A clavicle fracture is one of the most common types of pediatric fractures. It’s caused by trauma to the area between the shoulders and neck. A clavicle fracture can lead to significant pain and disability. Fortunately, most clavicle fractures heal without surgery. But, if the injury isn’t treated promptly, it could result in permanent scarring and deformity.
1. What should I do if I think my child has a broken clavicle?
Call 911 immediately. If you suspect a broken clavicle, take your child to the emergency room immediately. The ER will evaluate the injury and decide what treatment is needed. Your doctor may want to x-ray your child’s shoulder.
2. How long does a clavicle fracture usually last?
Most children recover from a clavicle fracture within two weeks. However, some people have more severe injuries than others. Some people experience continuing pain even months later.
3. Can a clavicle fracture be dangerous?
Yes. Clavicle fractures can cause serious complications such as nerve damage, blood vessel problems, and death.

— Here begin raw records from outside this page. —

L-tryptophan biosynthesis in Nonomuraea fuscirosea

Class: Amino-acid biosynthesis. Proteins placed by automatic annotation (unreviewed entries).

Sub-pathway: L-tryptophan from chorismate
Step 1 of 5: anthranilate synthase (EC 4.1.3.27). Genes: B0I32_104235 (A0A2T0N529)
  chorismate + L-glutamine = anthranilate + pyruvate + L-glutamate + H(+) [RHEA:21732]
Step 2 of 5: anthranilate phosphoribosyltransferase (EC 2.4.2.18). Genes: trpD (B0I32_109348, A0A2T0MYY0), trpD (B0I32_107212, A0A2T0N0Z5)
  N-(5-phospho-beta-D-ribosyl)anthranilate + diphosphate = 5-phospho-alpha-D-ribose 1-diphosphate + anthranilate [RHEA:11768]
Step 3 of 5: phosphoribosylanthranilate isomerase (EC 5.3.1.24). Genes: trpF (B0I32_104252, A0A2T0N562)
  N-(5-phospho-beta-D-ribosyl)anthranilate = 1-(2-carboxyphenylamino)-1-deoxy-D-ribulose 5-phosphate [RHEA:21540]
Step 4 of 5: indole-3-glycerol-phosphate synthase (EC 4.1.1.48). Genes: trpC (B0I32_112211, A0A2T0MV97)
  1-(2-carboxyphenylamino)-1-deoxy-D-ribulose 5-phosphate + H(+) = (1S,2R)-1-C-(indol-3-yl)glycerol 3-phosphate + CO2 + H2O [RHEA:23476]
Step 5 of 5: tryptophan synthase (EC 4.2.1.20). Genes: trpA (B0I32_112213, A0A2T0MV78), trpB (B0I32_112212, A0A2T0MVA1), trpA (B0I32_106124, A0A2T0N1X8), trpB (B0I32_106123, A0A2T0N221)
  (1S,2R)-1-C-(indol-3-yl)glycerol 3-phosphate + L-serine = D-glyceraldehyde 3-phosphate + L-tryptophan + H2O [RHEA:10532]
L-tryptophan biosynthesis in Thermoplasma acidophilum DSM 1728

Class: Amino-acid biosynthesis. Proteins placed by automatic annotation (unreviewed entries).

Sub-pathway: L-tryptophan from chorismate
Step 3 of 5: phosphoribosylanthranilate isomerase (EC 5.3.1.24). Genes: trpF (Ta0805, Q9HK05)
  N-(5-phospho-beta-D-ribosyl)anthranilate = 1-(2-carboxyphenylamino)-1-deoxy-D-ribulose 5-phosphate [RHEA:21540]
Step 5 of 5: tryptophan synthase (EC 4.2.1.20). Genes: Ta0803 (Q9HK07)
  (1S,2R)-1-C-(indol-3-yl)glycerol 3-phosphate + L-serine = D-glyceraldehyde 3-phosphate + L-tryptophan + H2O [RHEA:10532]

Not placed at a step:
Other members. Genes: Ta0806 (Q9HK04)
Organism: Clostridium acetireducens DSM 10703. Proteins placed by automatic annotation (unreviewed entries).

Sub-pathway: L-tryptophan from chorismate
Step 1 of 5: anthranilate synthase (EC 4.1.3.27). Genes: trpE (CLOACE_13390, A0A1E8EYM2)
  chorismate + L-glutamine = anthranilate + pyruvate + L-glutamate + H(+) [RHEA:21732]
Step 2 of 5: anthranilate phosphoribosyltransferase (EC 2.4.2.18). Genes: trpD (CLOACE_13400, A0A1E8EZE6)
  N-(5-phospho-beta-D-ribosyl)anthranilate + diphosphate = 5-phospho-alpha-D-ribose 1-diphosphate + anthranilate [RHEA:11768]
Step 3 of 5: phosphoribosylanthranilate isomerase (EC 5.3.1.24). Genes: trpF (CLOACE_13420, A0A1E8EYN5)
  N-(5-phospho-beta-D-ribosyl)anthranilate = 1-(2-carboxyphenylamino)-1-deoxy-D-ribulose 5-phosphate [RHEA:21540]
Step 4 of 5: indole-3-glycerol-phosphate synthase (EC 4.1.1.48). Genes: trpC (CLOACE_13410, A0A1E8EYR1)
  1-(2-carboxyphenylamino)-1-deoxy-D-ribulose 5-phosphate + H(+) = (1S,2R)-1-C-(indol-3-yl)glycerol 3-phosphate + CO2 + H2O [RHEA:23476]
Step 5 of 5: tryptophan synthase (EC 4.2.1.20). Genes: trpB (CLOACE_13430, A0A1E8EYL2), trpA (CLOACE_13440, A0A1E8EYQ9)
  (1S,2R)-1-C-(indol-3-yl)glycerol 3-phosphate + L-serine = D-glyceraldehyde 3-phosphate + L-tryptophan + H2O [RHEA:10532]

Pathway: L-tryptophan biosynthesis (amino-acid biosynthesis) in Clostridium acetireducens DSM 10703.
L-tryptophan biosynthesis in Secundilactobacillus pentosiphilus

Class: Amino-acid biosynthesis. Proteins placed by automatic annotation (unreviewed entries).

Sub-pathway: L-tryptophan from chorismate
Step 2 of 5: anthranilate phosphoribosyltransferase (EC 2.4.2.18). Genes: trpD (IWT140_01078, A0A1Z5INY5)
  N-(5-phospho-beta-D-ribosyl)anthranilate + diphosphate = 5-phospho-alpha-D-ribose 1-diphosphate + anthranilate [RHEA:11768]
Step 3 of 5: phosphoribosylanthranilate isomerase (EC 5.3.1.24). Genes: trpF (IWT140_01080, A0A1Z5IP48)
  N-(5-phospho-beta-D-ribosyl)anthranilate = 1-(2-carboxyphenylamino)-1-deoxy-D-ribulose 5-phosphate [RHEA:21540]
Step 4 of 5: indole-3-glycerol-phosphate synthase (EC 4.1.1.48). Genes: trpC (IWT140_01079, A0A1Z5IP06)
  1-(2-carboxyphenylamino)-1-deoxy-D-ribulose 5-phosphate + H(+) = (1S,2R)-1-C-(indol-3-yl)glycerol 3-phosphate + CO2 + H2O [RHEA:23476]
Step 5 of 5: tryptophan synthase (EC 4.2.1.20). Genes: trpB (IWT140_01081, A0A1Z5INZ1), trpA (IWT140_01082, A0A1Z5IPC7)
  (1S,2R)-1-C-(indol-3-yl)glycerol 3-phosphate + L-serine = D-glyceraldehyde 3-phosphate + L-tryptophan + H2O [RHEA:10532]
Organism: Acidipropionibacterium jensenii. Proteins placed by automatic annotation (unreviewed entries).

Sub-pathway: L-tryptophan from chorismate
Step 2 of 5: anthranilate phosphoribosyltransferase (EC 2.4.2.18). Genes: trpD (NCTC13652_00746, A0A3S4W7F8)
  N-(5-phospho-beta-D-ribosyl)anthranilate + diphosphate = 5-phospho-alpha-D-ribose 1-diphosphate + anthranilate [RHEA:11768]
Step 4 of 5: indole-3-glycerol-phosphate synthase (EC 4.1.1.48). Genes: trpC (NCTC13652_00346, A0A448NW57)
  1-(2-carboxyphenylamino)-1-deoxy-D-ribulose 5-phosphate + H(+) = (1S,2R)-1-C-(indol-3-yl)glycerol 3-phosphate + CO2 + H2O [RHEA:23476]
Step 5 of 5: tryptophan synthase (EC 4.2.1.20). Genes: trpA (NCTC13652_00344, A0A448NWB0), trpB (NCTC13652_00345, A0A448NWD4)
  (1S,2R)-1-C-(indol-3-yl)glycerol 3-phosphate + L-serine = D-glyceraldehyde 3-phosphate + L-tryptophan + H2O [RHEA:10532]

Pathway: L-tryptophan biosynthesis (amino-acid biosynthesis) in Acidipropionibacterium jensenii.
L-tryptophan biosynthesis in Anaerovibrio lipolyticus

Class: Amino-acid biosynthesis. Proteins placed by automatic annotation (unreviewed entries).

Sub-pathway: L-tryptophan from chorismate
Step 1 of 5: anthranilate synthase (EC 4.1.3.27). Genes: trpE (NZ47_08460, A0A0B2JU06)
  chorismate + L-glutamine = anthranilate + pyruvate + L-glutamate + H(+) [RHEA:21732]
Step 2 of 5: anthranilate phosphoribosyltransferase (EC 2.4.2.18). Genes: trpD (NZ47_13375, A0A0B2JNF1)
  N-(5-phospho-beta-D-ribosyl)anthranilate + diphosphate = 5-phospho-alpha-D-ribose 1-diphosphate + anthranilate [RHEA:11768]
Step 3 of 5: phosphoribosylanthranilate isomerase (EC 5.3.1.24). Genes: trpF (NZ47_08480, A0A0B2JW41)
  N-(5-phospho-beta-D-ribosyl)anthranilate = 1-(2-carboxyphenylamino)-1-deoxy-D-ribulose 5-phosphate [RHEA:21540]
Step 4 of 5: indole-3-glycerol-phosphate synthase (EC 4.1.1.48). Genes: trpC (NZ47_08475, A0A0B2JYL5)
  1-(2-carboxyphenylamino)-1-deoxy-D-ribulose 5-phosphate + H(+) = (1S,2R)-1-C-(indol-3-yl)glycerol 3-phosphate + CO2 + H2O [RHEA:23476]
Step 5 of 5: tryptophan synthase (EC 4.2.1.20). Genes: trpA (NZ47_08465, A0A0B2JYX9), trpB (NZ47_08470, A0A0B2K0W8)
  (1S,2R)-1-C-(indol-3-yl)glycerol 3-phosphate + L-serine = D-glyceraldehyde 3-phosphate + L-tryptophan + H2O [RHEA:10532]
Organism: Desulfurococcus mucosus DSM 2162. Proteins placed by automatic annotation (unreviewed entries).

Sub-pathway: L-tryptophan from chorismate
Step 5 of 5: tryptophan synthase (EC 4.2.1.20). Genes: trpB (Desmu_0315, E8R808)
  (1S,2R)-1-C-(indol-3-yl)glycerol 3-phosphate + L-serine = D-glyceraldehyde 3-phosphate + L-tryptophan + H2O [RHEA:10532]

Pathway: L-tryptophan biosynthesis (amino-acid biosynthesis) in Desulfurococcus mucosus DSM 2162.
L-tryptophan biosynthesis in Naumannella cuiyingiana

Class: Amino-acid biosynthesis. Proteins placed by automatic annotation (unreviewed entries).

Sub-pathway: L-tryptophan from chorismate
Step 1 of 5: anthranilate synthase (EC 4.1.3.27). Genes: trpE (GGQ54_000190, A0A7Z0D654)
  chorismate + L-glutamine = anthranilate + pyruvate + L-glutamate + H(+) [RHEA:21732]
Step 2 of 5: anthranilate phosphoribosyltransferase (EC 2.4.2.18). Genes: trpD (GGQ54_002596, A0A7Z0ILX7)
  N-(5-phospho-beta-D-ribosyl)anthranilate + diphosphate = 5-phospho-alpha-D-ribose 1-diphosphate + anthranilate [RHEA:11768]
Step 3 of 5: phosphoribosylanthranilate isomerase (EC 5.3.1.24). Genes: trpF (GGQ54_002184, A0A7Z0D9U3)
  N-(5-phospho-beta-D-ribosyl)anthranilate = 1-(2-carboxyphenylamino)-1-deoxy-D-ribulose 5-phosphate [RHEA:21540]
Step 4 of 5: indole-3-glycerol-phosphate synthase (EC 4.1.1.48). Genes: trpC (GGQ54_000187, A0A7Z0D667), GGQ54_002179 (A0A7Z0DA70)
  1-(2-carboxyphenylamino)-1-deoxy-D-ribulose 5-phosphate + H(+) = (1S,2R)-1-C-(indol-3-yl)glycerol 3-phosphate + CO2 + H2O [RHEA:23476]
Step 5 of 5: tryptophan synthase (EC 4.2.1.20). Genes: trpB (GGQ54_000186, A0A7Z0D652), trpA (GGQ54_000185, A0A7Z0D660), GGQ54_002187 (A0A7Z0D9W9)
  (1S,2R)-1-C-(indol-3-yl)glycerol 3-phosphate + L-serine = D-glyceraldehyde 3-phosphate + L-tryptophan + H2O [RHEA:10532]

4. Is a clavicle fracture painful?
The pain associated with a clavicle fracture varies depending on where the injury occurred. Most clavicle fractures hurt less than other types of injuries.
5. Will a clavicle fracture heal on its own?
No. Doctors use surgery to fix clavicle fractures. Surgery is typically recommended only if the fracture doesn’t heal properly.
6. Does a clavicle fracture affect growth?
No. Children who sustain a clavicle fracture don’t grow any smaller because of the injury.